→ Exercise aim
Reproduce the entries shown below only from the line with "Chromatin Immunoprecipitation, PMID" down to the line with "MAP3K11 mRNA (PMID 35430440)", keeping both end lines and copying each one exactly.
━━━━━━━━━━━━━━━━━━━━
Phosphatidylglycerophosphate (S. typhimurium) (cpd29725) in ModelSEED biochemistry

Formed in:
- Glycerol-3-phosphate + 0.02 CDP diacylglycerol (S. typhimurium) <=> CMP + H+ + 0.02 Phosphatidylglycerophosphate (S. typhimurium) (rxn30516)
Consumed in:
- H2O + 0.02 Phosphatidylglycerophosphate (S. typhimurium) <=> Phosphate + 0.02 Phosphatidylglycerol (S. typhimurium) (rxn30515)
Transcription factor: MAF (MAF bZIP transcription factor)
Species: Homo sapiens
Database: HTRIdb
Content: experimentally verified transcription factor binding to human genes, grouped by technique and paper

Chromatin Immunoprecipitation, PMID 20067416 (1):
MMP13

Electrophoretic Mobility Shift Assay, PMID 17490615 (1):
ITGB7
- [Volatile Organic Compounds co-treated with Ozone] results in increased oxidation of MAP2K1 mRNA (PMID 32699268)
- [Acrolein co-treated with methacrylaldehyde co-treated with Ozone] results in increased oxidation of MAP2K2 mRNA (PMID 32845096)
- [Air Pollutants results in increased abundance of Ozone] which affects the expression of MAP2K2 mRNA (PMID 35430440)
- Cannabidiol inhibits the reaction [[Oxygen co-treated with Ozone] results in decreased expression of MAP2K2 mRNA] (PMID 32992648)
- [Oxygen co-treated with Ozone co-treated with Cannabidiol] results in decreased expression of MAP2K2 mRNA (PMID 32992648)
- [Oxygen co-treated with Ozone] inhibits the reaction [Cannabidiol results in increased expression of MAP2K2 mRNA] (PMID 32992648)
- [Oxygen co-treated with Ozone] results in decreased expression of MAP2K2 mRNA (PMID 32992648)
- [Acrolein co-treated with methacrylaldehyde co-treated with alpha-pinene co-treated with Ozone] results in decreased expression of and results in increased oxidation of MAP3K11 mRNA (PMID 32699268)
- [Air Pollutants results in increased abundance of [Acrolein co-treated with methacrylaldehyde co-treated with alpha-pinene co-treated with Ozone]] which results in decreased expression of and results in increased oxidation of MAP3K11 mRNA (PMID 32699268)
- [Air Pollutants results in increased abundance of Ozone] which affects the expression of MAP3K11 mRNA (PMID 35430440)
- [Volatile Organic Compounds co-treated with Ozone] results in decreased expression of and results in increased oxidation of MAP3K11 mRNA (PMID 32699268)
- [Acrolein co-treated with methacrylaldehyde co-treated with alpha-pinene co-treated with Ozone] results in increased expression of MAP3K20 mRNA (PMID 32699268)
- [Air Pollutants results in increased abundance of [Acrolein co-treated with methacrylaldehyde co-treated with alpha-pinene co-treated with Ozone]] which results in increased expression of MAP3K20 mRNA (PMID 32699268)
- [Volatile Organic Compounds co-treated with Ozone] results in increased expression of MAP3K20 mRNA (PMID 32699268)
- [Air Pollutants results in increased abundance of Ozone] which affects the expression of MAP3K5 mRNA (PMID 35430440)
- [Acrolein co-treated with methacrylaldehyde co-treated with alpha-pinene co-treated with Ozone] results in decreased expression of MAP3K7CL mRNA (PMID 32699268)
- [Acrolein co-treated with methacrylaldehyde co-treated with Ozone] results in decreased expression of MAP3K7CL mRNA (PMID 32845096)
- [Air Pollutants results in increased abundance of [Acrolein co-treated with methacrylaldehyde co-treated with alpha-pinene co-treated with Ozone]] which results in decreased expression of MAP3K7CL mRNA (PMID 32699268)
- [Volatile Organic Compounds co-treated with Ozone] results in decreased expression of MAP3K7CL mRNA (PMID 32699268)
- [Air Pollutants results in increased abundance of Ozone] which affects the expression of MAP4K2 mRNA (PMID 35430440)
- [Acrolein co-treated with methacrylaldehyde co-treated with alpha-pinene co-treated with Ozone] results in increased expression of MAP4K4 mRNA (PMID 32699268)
━━━━━━━━━━━━━━━━━━━━
→ Written answer
Chromatin Immunoprecipitation, PMID 20067416 (1):
MMP13

Electrophoretic Mobility Shift Assay, PMID 17490615 (1):
ITGB7
- [Volatile Organic Compounds co-treated with Ozone] results in increased oxidation of MAP2K1 mRNA (PMID 32699268)
- [Acrolein co-treated with methacrylaldehyde co-treated with Ozone] results in increased oxidation of MAP2K2 mRNA (PMID 32845096)
- [Air Pollutants results in increased abundance of Ozone] which affects the expression of MAP2K2 mRNA (PMID 35430440)
- Cannabidiol inhibits the reaction [[Oxygen co-treated with Ozone] results in decreased expression of MAP2K2 mRNA] (PMID 32992648)
- [Oxygen co-treated with Ozone co-treated with Cannabidiol] results in decreased expression of MAP2K2 mRNA (PMID 32992648)
- [Oxygen co-treated with Ozone] inhibits the reaction [Cannabidiol results in increased expression of MAP2K2 mRNA] (PMID 32992648)
- [Oxygen co-treated with Ozone] results in decreased expression of MAP2K2 mRNA (PMID 32992648)
- [Acrolein co-treated with methacrylaldehyde co-treated with alpha-pinene co-treated with Ozone] results in decreased expression of and results in increased oxidation of MAP3K11 mRNA (PMID 32699268)
- [Air Pollutants results in increased abundance of [Acrolein co-treated with methacrylaldehyde co-treated with alpha-pinene co-treated with Ozone]] which results in decreased expression of and results in increased oxidation of MAP3K11 mRNA (PMID 32699268)
- [Air Pollutants results in increased abundance of Ozone] which affects the expression of MAP3K11 mRNA (PMID 35430440)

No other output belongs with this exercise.